TASK ▸
Go through the material under this sentence. Return every line holding "mulatta".

DATA FOR THIS EXERCISE ▸
┄┄┄┄┄┄┄┄┄┄
A lipid-related gene of Macaca mulatta (LIPID MAPS Proteome Database).

KEGG pathways: Alzheimer's disease; Epstein-Barr virus infection; Hepatitis C; Herpes simplex infection; Influenza A; Measles; Non-alcoholic fatty liver disease (NAFLD); Protein processing in endoplasmic reticulum
GO function: ATP binding (IEA); eukaryotic translation initiation factor 2alpha kinase activity (IEA)
GO process: activation of cysteine-type endopeptidase activity involved in apoptotic process (IEA); bone mineralization (IEA); calcium-mediated signaling (IEA); chondrocyte development (IEA); endocrine pancreas development (IEA); endoplasmic reticulum organization (IEA); endoplasmic reticulum unfolded protein response (IEA); ER overload response (IEA); fat cell differentiation (IEA); insulin-like growth factor receptor signaling pathway (IEA); intrinsic apoptotic signaling pathway in response to endoplasmic reticulum stress (IEA); lactation (IEA); negative regulation of apoptotic process (IEA); negative regulation of gene expression (IEA); negative regulation of myelination (IEA); negative regulation of translation (IEA); positive regulation of protein binding (IEA); positive regulation of signal transduction (IEA); protein autophosphorylation (IEA); protein homooligomerization (IEA); regulation of fatty acid metabolic process (IEA); SREBP signaling pathway (IEA); translation (IEA)
GO component: endoplasmic reticulum membrane (IEA)
Domains: PQQ_beta_propeller_repeat; Protein kinase domain; Protein kinase, ATP binding site; Protein kinase-like domain; Quinonprotein alcohol dehydrogenase-like superfamily; Quinonprotein_ADH-like_fam; Serine/threonine-protein kinase, active site

The entry described above is EIF2AK3, eukaryotic translation initiation factor 2-alpha kinase 3 (Macaca mulatta).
┄┄┄┄┄┄┄┄┄┄
RESULT ▸
A lipid-related gene of Macaca mulatta (LIPID MAPS Proteome Database).
The entry described above is EIF2AK3, eukaryotic translation initiation factor 2-alpha kinase 3 (Macaca mulatta).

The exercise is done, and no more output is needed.